The neutral accountant can rely on their own experience with reviewing and understanding earnout considerations in PSAs as well as their GAAP expertise to resolve the dispute between the parties.
Earnout Dispute Case Example
ABC Company acquired a business segment that provides equipment to manufacture widgets from XYZ Company. As part of the acquisition, XYZ Company had the opportunity to receive additional consideration through an earnout clause in the PSA. The amount of the additional consideration was dependent on the amount of sales achieved by the business segment during the 12 months following the closing date.
The business segment had five major customers that made up a significant portion of the revenue. The revenue recognition policy of XYZ Company is to recognize equipment revenue once the equipment has been both delivered and installed. Generally, it takes 30 days to deliver and install the equipment after being ordered.
ABC Company provided revenue data to XYZ Company for the 12 months following the closing date that showed XYZ Company was not entitled to any additional consideration. Upon further investigation, XYZ Company found out that several equipment orders to three of the major customers took 60 days to install, which pushed the revenue recognition for this equipment beyond the 12 months following the acquisition. XYZ Company believed that if past practices had been followed, this revenue would have been included within the 12-month period following close and would have resulted in XYZ Company receiving additional consideration under the earnout clause in the PSA. ABC Company argued that the 60-day period for these equipment sales were the result of either supplier shortages that were unforeseen or customer delays regarding when they wanted the equipment to be delivered and installed.
The parties decided to retain a neutral accountant to handle the dispute. Based on the production of documents and the statements provided by the parties, the neutral accountant found that some of the sales to the major customers could have been delivered prior to the end of the 12-month period but not to the level that would have allowed XYZ Company to be entitled to additional consideration under the PSA.
Summary
Neutral accountants can generally be used to resolve working capital and earnout disputes between the buyer and seller because, in most cases, the dispute involves interpretations around accounting issues, not legal issues. Using their knowledge of GAAP and familiarity with the financial language used in PSAs, the neutral accountant can help parties resolve the dispute. The neutral accountant can assist the parties in determining the process to be used in resolving the dispute and can provide a ruling on any issues around discovery and the format of how the parties will communicate with the neutral accountant (i.e., position papers or expert reports). Utilizing the neutral accountant can result in a more efficient and less costly resolution of the issues in the dispute versus enduring a lengthy and expensive litigation process.

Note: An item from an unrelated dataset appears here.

Column: gmb-35-3-693-suppl1.xls-genes_differential_expressed-Unnamed_58
Caption: derived from the same laboratory and donor animals of the same sex (Table 1). **Table S1 (Supplementary material)**
Genes (1231): RAB30, GABRB2, ATXN7L1, KCNJ15, MGST2, SLC22A3, LARP6, HHEX, GABBR2, SERTAD2, SPATA25, ZNF233, GAD1, CXCL1, FGB, POU2F3, AMOTL2, KCNQ1, LDB2, PSTPIP1, RAPGEF5, SPPL2B, CPNE8, FSD1L, RUFY2, FOXP4, SLC15A4, PSMB9, MYL7, MYCT1, IFITM2, NADK2, TMEM43, MITF, NUDT4, SRPRB, SERINC2, MCPH1, ID2, CLIC6, NMT2, DPP9, GATA3, COL3A1, TPK1, CDKN2B, PCDHB7, TMEM70, KRT71, SLITRK4, SYNE1, OMD, CAVIN3, GRIA1, ZNF41, GLT1D1, NAPB, RDM1, PLSCR4, RELN, FAM227B, IRAK4, PHKB, WDR37, QPCT, HSPD1, PPP3CC, RYR2, ALG10B, TMEM144, TRPM6, SOCS3, SLC7A11, ZNF7, HPGD, MYOF, CDRT4, RALB, ARHGEF12, USP2, TSHZ3, ZKSCAN7, EHHADH, YPEL2, WNT3, SP8, BBIP1, ALKBH3, SLC30A1, SETD7, CFAP206, SAMTOR, ALOX5AP, TMEM176A, SYT4, STXBP3, HERC3, PHLDB2, WNK1, RNF144B, RADX, RHBDL2, MEF2A, SYNJ2, DNAAF11, POPDC3, IGSF5, PPBP, CLGN, CHODL, BST1, RBFOX2, POU2F1, DCAF1, MAFF, DDR2, POLR1H, UBTF, EPB41L3, TMC5, HS3ST4, MBD5, CASQ1, SHISA3, CACNA1B, KAT6B, ZBTB10, TDRD12, ATP2A3, BNIPL, INHBA, CYP1B1, COX6A1, PTGR1, ABAT, DPP6, NRBP2, FOS, FILIP1L, CXCL2, NLRP2, FBP1, DNASE1, PABPC1L, RPRD1B, BCHE, PTH2R, AP4M1, FGF4, CXCL6, SLC24A3, DMXL2, KLF3, TBC1D9, RGS7, SLC25A43, OCA2, TANC2, APOC1, MPZL2, MTLN, CCDC152, PACS1, CCDC125, ADAM22, RANBP17, CFAP410, CARNMT1, GEMIN8, TNPO1, LCA5, SOX17, PLA2G12B, TNFSF11, LIFR, QNG1, ACTN3, LIX1L, CEP126, ZNF483, GPR37, THEM4, PHACTR1, EGR3, NPHP3, SOX11, GLB1L3, SOCS2, POFUT3, ZNF382, PLCXD3, GSDMB, ULK2, TUG1, XKR6, SNX24, TNFAIP6, ACSL4, PLCE1, SCN4B, SLC12A1, FBN2, SMIM43, EDNRA, P3H2, ARX, SLC39A8, SYCE3, ALG10, BMP2, SLC52A1, CHTOP, SNTG1, TNFSF9, CFAP95, NBEA, PTPN13, U2AF2, MYEF2, NRXN3, FNDC3A, PCK2, INHBE, DHRS2, JAKMIP2, SORBS2, CLDN4, LRRC34, NEFL, IKBIP, SLC1A4, WDR33, THSD7A, EIF5A, CREBRF, TSC22D2, CLEC2D, EVA1A, MAGEA3, PRKCB, ZNF597, CT45A5, GNG2, NGLY1, RPGRIP1L, ABHD12, ZNF467, IGFBP3, PCDH8, FA2H, SCIN, CDH26, ACTR2, ERICH5, NTM, SPATA12, SESN2, KCNJ9, STMN2, MTG1, XBP1, SATB2, S100A14, CCDC150, FGF19, PSPN, IGFBP7, PITX2, EGR2, UBE3D, TOR1AIP1, BGLAP, FN1, CHCHD2, LGR5, SLC4A4, CCDC22, TNRC18, CLCC1, COX7A1, AGO4, EPHA7, CRYAB, SMAD7, ST8SIA4, SPRY2, H3C6, RNF19A, ANKRD18A, NUDT12, DAB2, CKMT2, NCEH1, KLHL24, TNFRSF11A, PHKA1, DOCK9, P2RY2, DCBLD1, CCDC80, GM2A, MAGEB2, ALDOB, PROS1, HSPB2, CHD6, NMI, SLC46A3, WNT5A, MXD1, ZNF600, EPN3, PNMA2, SYN2, STK3, ALDH1L2, DYNC1I1, CORO2A, HINT3, SERPINE2, MIP, SLC35F3, CNTLN, NEDD4, H1-3, ACTA1, PTPN7, NPFFR2, ZNF680, CISD2, HIC2, GADD45G, EFCAB6, DCAF12L1, CR1L, PLEKHF2, SYTL5, FRZB, CCN2, PHF2, ZNF519, TSTD2, CHM, BCL2L14, GPR22, TTC39B, RETREG1, MAGEA12, DNAJA4, ZBTB38, SPX, NLGN1, CDH2, HAS2, C10orf67, SHLD1, GABRA5, TARS1, SDCCAG8, DDX43, TRPV3, CFAP97, DMC1, OSBPL1A, CNTN1, TP53AIP1, SAP18, ZNF493, CLCNKB, C20orf173, SFXN2, RSPO3, ANKRD1, COL12A1, PPP1R3D, DUSP1, ADAMTS9, TSHZ1, KDM6B, CA13, ZMAT1, CFHR4, EIF4E3, AXIN2, CASR, TNC, MXRA5, SRGAP3, RAPGEF6, ANKFY1, UNC5D, PEX5L, ADORA2B, LRFN5, NAA15, SLC1A1, FAM181B, DAB1, CIAPIN1, CEP57L1, URB1, ZNF177, ABCC2, LMCD1, FRYL, MAMSTR, WIPF1, KCNJ2, XG, IL16, NR2F2, PFKFB4, RAPGEF2, KANSL1L, PPARA, SYNPO2, EPHA4, MYRIP, HSDL2, NLRP12, C6, MAX, MR1, HHLA1, TRPV6, NIPA1, OLR1, ELOVL2, RPP30, KLHL13, CTSO, KDM4C, ST8SIA3, SLC30A8, PIK3R1, IL23A, DEPTOR, CST3, CAMK2D, WIF1, DUSP6, TRAPPC12, KRAS, CCDC169, DOCK8, SIRT2, KLF8, NUP98, SYT1, POMZP3, ARRB1, GAP43, GSAP, S1PR3, MICAL2, HSF1, GLUD1, STC2, RAB39B, PCSK7, TRNT1, ACRV1, C5, ASB9, ERO1B, ABCB10, BNIP2, KIAA0040, DHRS1, STYK1, NLRP1, ANKRD36B, RBM24, ADAMTS1, TRIM61, SPACA6, CEBPD, ARHGEF7, CDH8, SNX9, SLC25A46, DPPA5, RBM47, VWDE, CLDN11, SFXN3, STMP1, FOXC1, RAB3GAP2, DDIT4L, SLC41A2, ZNF397, ZNF667, CPT1A, CST11, NTN1, TAF1B, CBX4, PI15, SNCA, NR1D2, NCOA7, ATF7IP, QKI, FAT4, NPNT, HS3ST3B1, PRR5, DACT1, C1RL, PRKCQ, KYNU, ECHDC3, H2AC15, TNFRSF11B, POF1B, ZNF551, LRAT, CD93, SLC35D3, TRARG1, INSIG1, ALDH1A3, IRX2, VN1R1, IQCE, TTLL13, MSRB3, FZD8, PRUNE2, SLC5A9, PARD6G, HS3ST1, LAMC2, VPS13A, RFLNB, PLEKHB1, RAD52, PARD6B, CPEB1, FAM184A, PARVG, IRX1, HES1, ADK, MACF1, SMIM7, CTHRC1, HSD3B7, SUSD4, CXCL8, BBS2, EPHA2, NTN4, CHAC1, LRRFIP1, CBLB, HAS1, PLEKHA6, HNRNPU, UACA, TRIM9, PTGR2, IFIT5, KITLG, SLC9D1, ARTN, WDR17, FAM13C, JUN, KDR, COL23A1, EOMES, PCDHGA4, AQP3, CCDC32, CR1, MRAP2, VPS8, FGA, FAM3C, USP51, BFSP1, SERPINB1, HIF3A, GATA6, DZIP3, DENND2D, CDC42EP3, PXK, PIK3AP1, SLC60A2, RABEPK, UBE2J1, DDX3Y, HERPUD1, TBC1D23, CRLS1, LRRTM1, NFATC1, EXOSC6, CA8, TSC22D3, TLCD5, ICA1L, ENC1, FST, SLC22A2, KCNJ16, PDE5A, ZNF440, TMEM131, ECE2, CLK3, ANTXR1, ADAMTS3, LTB4R, NEDD9, OXCT2, RORA, SLC35D1, ABHD12B, ZNF562, TAF1C, RGS14, RYR1, GADD45B, CD177, ETNPPL, SLC13A4, ADM, PDCD4, NPPB, THBS1, CLCN2, SERPINB9, EDNRB, AKAP7, CCDC102A, CLEC10A, TRPA1, SCEL, CENPB, TBX2, ANXA4, MCTP1, SGMS2, ELMOD2, ARHGAP9, INHBB, PPP1R17, NBPF3, LRRC37A2, HEATR5B, RUNDC3B, RPS15A, ZNF277, CHST9, IGFBP6, MFAP3L, DND1, NBPF1, SYNE3, CAT, USP3, RHBDL1, FZD1, EPS15L1, CPE, NAAA, FAM110C, KLK5, SKAP2, GLB1L, MTERF4, MNX1, SEC24D, SEMA5A, CADPS, DHX34, SGPP1, RGN, DTX3L, DDIT4, PRICKLE1, GULP1, MT1G, CALCB, APOA2, DAZL, TMEM132D, SAMD3, PRDM1, FAM120A, EXT1, CCL28, PLD5, CEP152, NHS, RAI1, CD40, LRTM1, CALB1, COLEC12, VAMP4, IL1B, RIPOR2, CCKBR, DKK1, NDUFB6, TRIM72, RPS6KA2, IGFBP5, NRP1, CTSF, KLF10, TNNC1, GIPC2, TTLL3, EPHX2, EPC1, SLC44A5, ALDH1A2, TTN, PRTG, ZNF83, KCNK17, ZIC1, SAMHD1, DPP4, HEATR1, TAS2R50, ZNF506, ZNF572, GRK4, PCLO, PLA2G4C, CA10, ORC5, CNIH3, CXCL5, APLF, LGALS8, PDE4D, TMEM117, H1-1, EGR1, RALGAPA2, ZNF585A, SMARCA2, RPRM, MPPED2, SLC68A1, CD36, DENND1B, NFYC, BCOR, ZFP57, KLHL5, KCNMB1, MBNL1, MAGEA4, SLC16A14, ZC3HAV1, REV3L, CLDN1, ALS2CL, SSTR2, PON3, SSX1, AHI1, BEX5, GNB1L, TMCC3, SGPL1, ITGB7, KRTAP4-6, RIT2, PLSCR1, BIVM, RGMB, MAN1A1, DPP10, TMEM263, GATA4, GDF15, CEACAM1, LDB3, SPIN3, ASTN2, PIWIL2, MYO3B, RBL1, SP5, PHF21B, GREM1, PLAAT4, DNAAF1, DUSP10, SCG2, ARFGAP3, GCNA, VAV1, NR3C1, TPD52, ZNF732, APOB, CCDC81, TSPYL5, GNPDA2, ZBED8, TMEM177, MAGEA6, DSCAML1, GON7, TAFA5, NR4A2, CD52, ATF7, MRO, LPL, TRIB1, TANC1, DRC11, METTL27, SLITRK1, RHOBTB3, SPATA17, CTSK, PIF1, TEX47, CGAS, ADGRE2, CCDC40, GAL, OR2J2, ITGB1BP1, ZNF468, RNF125, BICDL2, TMEFF2, CD47, WNT5B, FLRT3, LAMA4, HNRNPD, FOXA2, SP110, CORIN, LACTB, FNDC3B, NOS1, LIMA1, LANCL2, TMT1A, CAMK4, PPM1L, CHAF1A, SNX10, NKAIN4, OXCT1, CFLAR, TM6SF2, LDOC1, PDGFRA, DYNLT3, CXCR4, RBP4, TIMP4, CST4, ZNF214, SPART, EDEM3, HERC1, FAM20A, S1PR2, CCN1, ABCC6, KCNH5, JUNB, NRXN1, CBR3, MPC1, KANSL1, DNAJC15, ME1, TERF2, ALDH5A1, TMEM59L, RAB17, PSMB8, SPATA13, CXCL16, RAI2, PDE4B, DLC1, PLAGL1, IRX3, KLF6, SH3BGR, OGFRL1, MDH1B, RLN2, FZD10, GAS1, MMP2, SLC36A1, NANOS1, FABP7, TEX12, KCNMA1, GHR, TCEAL2, ZNF703, LNPEP, PDZK1, CYB5R5, S1PR5, ADCY7, DYNC2I1, MAP6, DUSP4, COL8A2, BHLHE40, ERBB4, SYNE4, ARFGEF3, ADRB2, SERPINB5, ZNF718, PRSS2, FAT2, IFIT3, SUCLG2, GATM, KIF6, SLC25A27, LRRN4, IL4, MORN4, ACKR3, ZNF503, ADPRH, NIBAN1, ANKRD7, SCD5, CDK5RAP2, MORC4, CTH, PLCB1, TTBK2, C4orf36, SCLT1, CHST2, LPCAT4, PROK2, PDE4DIP, P2RY1, NFIA, RETREG2, RGS1, CST2, RAB25, ADAM28, CAB39L, FGF10, MIB2, MLKL, GJA5, JCAD, PROM2, MAP3K5, INSM1, ASB2, RMI2, MET, SFT2D1, ARSL, ITPRIPL2, SLFN5, TRPC6, ACE2, MUC4, PLA2G2A, KRTAP4-1, FAM43A, FOSB, SLC10A7, TUBA8, RASSF2, VEGFA, KLF12, ADCY1, MAP3K3, ZNF514, TNIK, SRGAP2, DCX, WLS, PXDC1, SPAG1, NUDT14, AKR1D1, MINDY3, SPOCK3, SYK, CBFA2T3, MOSMO, AMPD3, SAMD12, TFF1, SH2B3, ADA2, ATF3, KLKB1, MMRN2, MOCOS, CASP8, GNG7, PCGF5, GABRG2, NFIB, SSX3, MTBP, GPATCH2, TSPAN12, STRN, SRSF1, ATOSA, CRYZ, SOX9, PPP1R3B, GASK1B, TRIB3, ZNF516, NGDN, LRIG3, CCDC171, CCDC141, ZSCAN2, IPO11, CAMK2N1, EPSTI1, LRIF1, ENOSF1, TRIM54, SLC40A1, FOXD3, LRRC75A, RNF5, NDUFB2, CYP4X1, KLF9, TAF13, PGAP4, H2AC6, TAL2, ANKH, PBRM1, CDK6, MAGEH1, BCL2L2, SFRP1, UPP1, DPYS, TYW3, PF4, RHOB, PIPOX, TRIM36, TIMM22, SAR1A, CNST, FOXQ1, SMIM3, AQP2, PAH, VGLL3, PCDH17, TCERG1L, KLHL28, DDC, TJAP1, NOL12, PCDHB10, KLHL15, PROSER2, GLIPR1, EIF2AK1, CORO1A, LRRC3B, CEBPB, COL4A3, ZNF677, MFAP5, TAC1, CST1, PPFIA4, IL10RA, MYBL1, ACSL1, ZKSCAN8, BMAL1, RIF1, NFE2L3, FRMD4A, ARHGAP24, CPEB2, FDFT1, SMPDL3A, RDH12, NEDD4L, CWF19L2, IMMP2L, MRPS31, RPUSD4, CALCR, YIF1B, FAAH, VCAM1, THBD, MAGEA1, ZNF428, CHRNA3, RNF128, ENPEP, RNF145, COL4A6, TNMD, S100A4, LY75, SLC1A3, MED31, EGR4, ACTR6, TFPI, RND3, HTRA4, F3, CLTRN, ORMDL1, MME, ZBTB6, FABP6, MAN1C1, TRIM4, CH25H, KCNE3, CCKAR, KLF5, TGFA, KIF16B, PPP1CB, TMEM268, GALNS, SMR3B, PTGER4, ANKRD10, APOA1, ACAD10, ARHGAP28, STRBP, PAX3, NOVA1, WIPF2, INSR, PABPC4L, CIMIP6, EFHB, GJD3, DPY19L2, ZNF678, ZNF560, ATP6V0A2, UBE3A, PNPO, NUP62, SLC18A2, C7orf57, HOXC6, TBX3, PTPRD, CDKN1C, CTBS, CDC42EP5, C1QTNF4, BEND6, TMED5, ETV1, MPV17L, ZNF155, CDA, CCNE2, REL, ZSCAN18, NLRP7, IRX5, SNRPB2, PARVA, ATP1A2, PCDH10, ISL1, SALL3, DNAH5, LAMA2, TAPBPL, IAH1, CD44, ZSWIM5, RCOR3, FOXG1, RBM15, GNB4, EVI5, MACC1, HIP1R, PSPH, HUS1B, DEMA1, CYP11A1, GNG11, ACSM3, LIN7A, RDH11, TWIST2, SLC47A2, CACNA1E, DESI2, HMGCS1, MACROH2A1, PLD6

The views expressed herein are those of the author(s) and not necessarily the views of FTI Consulting, Inc., its management, its subsidiaries, its affiliates, or its other professionals.
FTI Consulting, Inc., including its subsidiaries and affiliates, is a consulting firm and is not a certified public accounting firm or a law firm.
Copyright 2019
[1]The neutral accountant can also be referred to as the arbitrator, reviewing accountant, independent accountant or expert.